RECORDS FOR THE TASK
One subsystem of AGORA2 Escherichia coli KTE145, a genome-scale metabolic model of Escherichia coli KTE145, version 2.01: 26 reactions and 28 genes.

1. Amylomaltase (maltotriose), EC 2.4.1.25
   Maltose + maltotriose → D-glucose + Maltotetraose  (cytosol)
   Genes: WK5_RS05305

2. beta-glucosidase (methyl-alpha-D-glucoside), EC 3.2.1.21
   H2O + alpha-Methyl-D-glucoside ⇌ D-glucose + methanol  (cytosol)
   Genes: WP_000871488.1

3. beta-glucosidase, EC 3.2.1.21
   H2O + beta-Methylglucoside ⇌ D-glucose + methanol  (cytosol)
   Genes: WP_000871488.1

4. Maltose phosphorylase, EC 2.4.1.8
   Maltose + phosphate ⇌ beta D-Glucose 1-phosphate + D-glucose  (cytosol)
   Genes: WK5_RS15695 and WK5_RS15695

5. alpha,alpha-Trehalose:orthophosphate beta-D-glucosyltransferase, EC 2.4.1.64
   phosphate + Trehalose ⇌ beta D-Glucose 1-phosphate + D-glucose  (cytosol)
   Genes: WK5_RS15695 and WK5_RS15695

6. Sucrose:sucrose 1F-beta-D-fructosyltransferase
   2 Sucrose ⇌ 1F-beta-D-Fructosylsucrose + D-glucose  (cytosol)
   Genes: WP_001298298.1 or WK5_RS17785

7. Amylomaltase (maltotetraose), EC 2.4.1.25
   Maltose + Maltotetraose → D-glucose + maltopentaose  (cytosol)
   Genes: WK5_RS05305

8. Amylomaltase (maltopentaose), EC 2.4.1.25
   Maltose + maltopentaose → D-glucose + Maltohexaose  (cytosol)
   Genes: WK5_RS05305

9. Amylomaltase (maltohexaose), EC 2.4.1.25
   Maltose + Maltohexaose → D-glucose + maltoheptaose  (cytosol)
   Genes: WK5_RS05305

10. Maltodextrin phosphorylase (maltoheptaose), EC 2.4.1.1
   maltoheptaose + phosphate ⇌ D-Glucose 1-phosphate + Maltohexaose  (cytosol)
   Genes: WK5_RS05300 or WP_000081907.1

11. 3 phospho D glyceroyl phosphate alpha D glucose 1 phosphate 6 phosphotransferase
   3-Phospho-D-glyceroyl phosphate + D-Glucose 1-phosphate → 3-Phospho-D-glycerate + Alpha-D-Glucose 1,6-bisphosphate  (cytosol)
   Genes: WK5_RS02680

12. D Glucose 1 phosphate D glucose 1 phosphate 6 phosphotransferase irreversible
   2 D-Glucose 1-phosphate + H+ → Alpha-D-Glucose 1,6-bisphosphate + D-glucose  (cytosol)
   Genes: WP_001297976.1

13. Maltodextrin phosphorylase (maltopentaose), EC 2.4.1.1
   maltopentaose + phosphate ⇌ D-Glucose 1-phosphate + Maltotetraose  (cytosol)
   Genes: WK5_RS05300 or WP_000081907.1

14. Maltodextrin phosphorylase (maltohexaose), EC 2.4.1.1
   Maltohexaose + phosphate ⇌ D-Glucose 1-phosphate + maltopentaose  (cytosol)
   Genes: WP_000081907.1 or WK5_RS05300

15. 1,4-beta-D-Glucan glucohydrolase, EC 3.2.1.21
   cellobiose + H2O → 2 D-glucose  (cytosol)
   Genes: WP_000871488.1

16. beta-glucoside kinase, cellobiose kinase
   ATP + cellobiose → 6-Phospho-beta-D-glucosyl-(1,4)-D-glucose + ADP + H+  (cytosol)
   Genes: WK5_RS16955 or WP_001116598.1

17. glycogen synthase (ADPGlc), EC 2.4.1.21
   ADP alpha-D-glucoside(2-) → ADP + Glycogen + H+  (cytosol)
   Genes: WK5_RS05200

18. glycogen phosphorylase
   Glycogen + phosphate → D-Glucose 1-phosphate  (cytosol)
   Genes: (WK5_RS05300 or WP_000081907.1) or (WP_000993444.1 or WK5_RS05205)

19. Alpha-Glucosidase, EC 3.2.1.20
   H2O + Maltose → 2 D-glucose  (cytosol)
   Genes: WP_000695434.1 or WK5_RS20270

20. maltose-6-phosphate hydrolase, EC 3.2.1.122
   H2O + Maltose 6-phosphate → D-Glucose 6-phosphate + D-glucose  (cytosol)

21. alpha,alpha-trehalose-phosphate synthase (UDP-forming), EC 2.4.1.15
   D-Glucose 6-phosphate + UDPglucose → H+ + alpha,alpha-Trehalose 6-phosphate + UDP  (cytosol)
   Genes: WK5_RS13390

22. trehalose-6-phosphate hydrolase, EC 3.2.1.93
   H2O + alpha,alpha-Trehalose 6-phosphate → D-Glucose 6-phosphate + D-glucose  (cytosol)
   Genes: WK5_RS00900

23. trehalose-phosphatase, EC 3.1.3.12
   H2O + alpha,alpha-Trehalose 6-phosphate → phosphate + Trehalose  (cytosol)
   Genes: WK5_RS13385

24. Alpha, Alpha-Trehalase, EC 3.2.1.28
   H2O + Trehalose → 2 D-glucose  (cytosol)
   Genes: (WP_000934214.1 or WK5_RS16285 or WP_000841746.1) or WK5_RS04675 or (WK5_RS14720 or WP_000945910.1)

25. maltose O-acetyltransferase, EC 2.3.1.79
   Acetyl-CoA + Maltose ⇌ Acetyl-maltose + CoA  (cytosol)
   Genes: WK5_RS19995 or WP_000102539.1

26. UDPglucose Pyrophosphohydrolase, EC 3.6.1.45, 3.6.1.8, 3.6.1.9
   H2O + UDPglucose → D-Glucose 1-phosphate + 2 H+ + UMP  (cytosol)
   Genes: WK5_RS19890

Genes: WK5_RS05305, WP_000871488.1, WK5_RS16955, WP_001116598.1, WK5_RS02680, WP_001297976.1, WK5_RS05300, WP_000081907.1, WP_000993444.1, WK5_RS05205, WK5_RS05200, WP_000695434.1, WK5_RS20270, WK5_RS19995, WP_000102539.1, WK5_RS15695, WP_001298298.1, WK5_RS17785, WK5_RS00900, WK5_RS13385, WK5_RS13390, WP_000934214.1, WK5_RS16285, WP_000841746.1, WK5_RS04675, WK5_RS14720, WP_000945910.1, WK5_RS19890

Subsystem: Starch and sucrose metabolism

YOUR OBJECTIVE
Give again, word for word, every line of the listing above from the one with "maltoheptaose + phosphate" to the one with "11. 3 phospho", both inclusive, and nothing beyond them.

ANSWER SPACE
   maltoheptaose + phosphate ⇌ D-Glucose 1-phosphate + Maltohexaose  (cytosol)
   Genes: WK5_RS05300 or WP_000081907.1

11. 3 phospho D glyceroyl phosphate alpha D glucose 1 phosphate 6 phosphotransferase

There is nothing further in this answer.